Dr. Zonn and fellow Russian scientist Nikita Glazorsky, head of the Institute of Geology and until recently deputy environment minister of Russia, have been working for a long time to try to save the Aral Sea.

"We've been speaking about this problem for 20 years," he says. "We've written many articles and books, composed reports. But nothing has happened."

The Russian scientists say a technical solution for the sea is already well-formulated. Much of the water is now wasted because of evaporation and drainage out of unlined irrigation canals and primitive irrigation technology.

At least half the 120 cubic kilometer flow of the two rivers could be saved by rebuilding the canals and introducing new irrigation systems. It would be enough to begin to stabilize the Aral Sea at its present level, though not enough to restore it. At the same time there must be a program of health care and a concerted effort to shift the economy away from cotton cultivation, they say.

BUT such measures require resources and a political will that is not present. The breakup of the Soviet Union and its replacement by a loose commonwealth has given the Russian government an opportunity to dump the problem into the laps of the five former Soviet Central Asian states that form the Aral Sea's water basin. This is the source of anger for Central Asians who see the cotton monoculture imposed by Moscow as a classic example of colonial-style exploitation.

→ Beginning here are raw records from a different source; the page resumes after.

Paper: PMC8112159
Source: Rummagene, which extracts columns of genes from supplementary tables. Genes are given as human symbols even where the study used another organism, and not in the table's order.

Column: v1.xml-Table_1-ID
Genes (51): BAZ1B, MAP4K2, ULK1, SIK3, PDPK1, MKNK2, MAPK6, PIP4K2C, LYN, SIK2, BMP2K, BTK, SRPK1, CDC42BPA, MAST2, MAPK8, RIOK2, PRKCA, STK3, SMG1, AAK1, EIF2AK4, DYRK2, RPS6KA3, TRIM33, EEF2K, CDK14, PRKCD, MAP4K4, NEK1, TTN, MAP3K1, WNK1, PIK3C3, RIPK1, FYN, NEK4, PIK3AP1, CLK4, PI4KB, GTF2F1, MAP2K4, SRPK2, STK4, BAZ1A, PAK4, AAMDC, AXL, CDK18, GRK2, RPS6KA1

Column: v1.xml-Table_3-z-score
Genes (20): PPARG, BAD, DAXX, RB1, MAP2K4, CHP1, CREBBP, RUNX1, FYN, SERBP1, PTPN11, MAP4K2, SEPTIN5, CABLES1, IFIT3, BTK, BLNK, RAB1A, SEPTIN9, ADD2

Column: v1.xml-Table_3-Proteins
Genes (28): MX1, CREBBP, PRP4K, PRKCD, CBL, MAPK8, MAP3K1, TSC1, BLNK, FYN, PIK3C3, PTPN11, MAP2K4, FOXO3, PTPRO, DAXX, NCF1, ARID1A, BTK, SERBP1, SRPK2, ARHGEF7, ADD2, PRKAR1B, HSP90AB1, ANLN, IFIH1, PALM2AKAP2

Column: v1.xml-Table_3-Unnamed_6
Genes (34): PTPN11, ARHGEF7, HMGN1, RIPK1, IFIH1, PTPN13, LYN, MED1, MAPK8, HLA-A, PTPRO, ACIN1, HLA-C, CHN2, PRKAR1B, PAK4, STAT2, STAT1, PIK3C3, ADD1, MEF2A, PRKAG2, SEPTIN7, RIGI, AKAP13, DAXX, CHP1, BAD, RPS6KA3, ULK1, FYN, EIF2B4, RANBP2, CBL

Column: v1.xml-Table_3-Unnamed_7
Genes (38): PTPN13, PRKAR1B, IFNAR1, PRKAG2, PTPN11, ARHGEF1, DAXX, INPP5D, SEC16A, FOXO3, PIK3C3, TNFAIP3, PPM1H, BAD, LYN, CREBBP, ARHGAP1, DAPP1, FYB1, CBL, MAPK6, HLA-C, PDE6A, HLA-A, EIF2B4, MAP3K1, PRKAR2A, FGD3, MAPK8, MEF2A, PRKCD, RIPK1, ARID1A, STAT1, ATF4, PTPRO, RPS6KA3, DOT1L

Column: v1.xml-Table_3-Unnamed_8
Genes (36): PRKAR2A, RPS6KA3, GRK2, NR2C2, PRKAG2, STAT1, TNFAIP3, CHP1, MAPK8, INPP5D, PPP1R14B, RIPK1, PTPN11, MKNK2, CREBBP, WNK1, DKC1, PPM1H, STAT2, GNG5, LYN, DAPP1, PRKCA, ATF4, MEF2C, FOXO3, HLA-A, PTPN13, PIK3C3, DOT1L, BAD, MAP4K4, SENP7, ITGA5, CDC42EP1, MAP3K1

Column: v1.xml-Table_3-Unnamed_9
Genes (34): TTN, HLA-C, PTPN12, PPP1R14B, LYN, PML, MAP3K1, ATF4, HLA-B, PPM1H, HDAC5, SGPP1, ARHGEF1, MAPK8, TLN1, NR2C2, MEF2C, FOXO3, TNFAIP3, PRKAR2A, PRKAR1B, PRKCA, IFNAR1, STAT1, BCL3, PIK3C3, ITGA5, CREBBP, CACNA1A, RPS6KA1, PARP4, CHP1, IL6R, PDPK1

Column: v1.xml-Table_3-Unnamed_10
Genes (30): AKAP10, NCOR1, MAPK8, PDPK1, DOT1L, RPS6KA1, PPM1H, BTK, PPP1R14B, MKNK2, MAP3K1, MEF2A, TLN1, CACNA1A, WNK1, SP100, PTPN12, TTN, GNG5, PIK3AP1, VIM, PARD3, PIP4K2C, HLA-B, MEF2C, PLEKHA4, PRKAG2, FOXO3, ATF4, LYN

Column: v1.xml-Table_3-Unnamed_11
Genes (24): SMARCA4, DOT1L, KTN1, STAT1, INPP5D, LYN, PPP1R14B, MAP4K4, PTPN12, MEF2C, ATF4, EIF2B5, MARCKS, AHNAK, ASPH, PRKAR1B, MAPK8, GNG5, PIP4K2C, SMARCC1, PDPK1, ITGA5, MKNK2, PRKCA

Column: v1.xml-Table_3-Unnamed_12
Genes (21): INPP5D, SLC8A1, PTPN12, PPP1R14B, GNG5, SMARCA4, STAT1, CACNA1A, MAP4K4, PPM1H, ITGA5, MTMR3, PRKAG2, LYN, PIK3AP1, AHNAK, PRKAR2A, ATF4, PRKCA, PTGER4, EEF2K

Column: v1.xml-Table_3-Unnamed_13
Genes (18): PARD3, PDPK1, PFKM, EIF2B5, PRKCD, BCAR1, PRKCA, PIK3AP1, ATF4, PRKAG2, PIP4K2C, MAP4K4, MEF2C, AKAP11, PPP1R14B, CABIN1, STAT1, ARHGEF2

Column: v1.xml-Table_3-Unnamed_14
Genes (13): PLEKHA4, RPS6KA1, ACLY, PPP1R14B, PRKAR1B, ARHGEF1, PI4KB, PIP4K2C, CLIP1, LYN, PRKCD, PRKCA, PALM2AKAP2

Column: v1.xml-Table_3-Unnamed_15
Genes (8): PI4KB, PRKAG2, INPP5D, PTGER4, ATF4, GRB10, PPP1R14B, AKAP13

Column: v1.xml-Table_3-Unnamed_16
Genes (7): AKAP11, PDE6A, INPP5D, MEF2C, PRKCA, SMARCC2, PRKAR1B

"We are left face to face with the Aral Sea problem," Kazakhstan president Nursultan Nazarbayev said in an address to a meeting of Central Asian leaders held in April. "Meanwhile 97 percent of the cotton of Central Asia and Kazakhstan is taken out to the European part of the Commonwealth of Independent States where the employment of 10 million workers depends on cotton use."

Russia has an ethical responsibility to help, agrees Dr. Glazorsky. "All of us live in this system, and we must solve this problem together."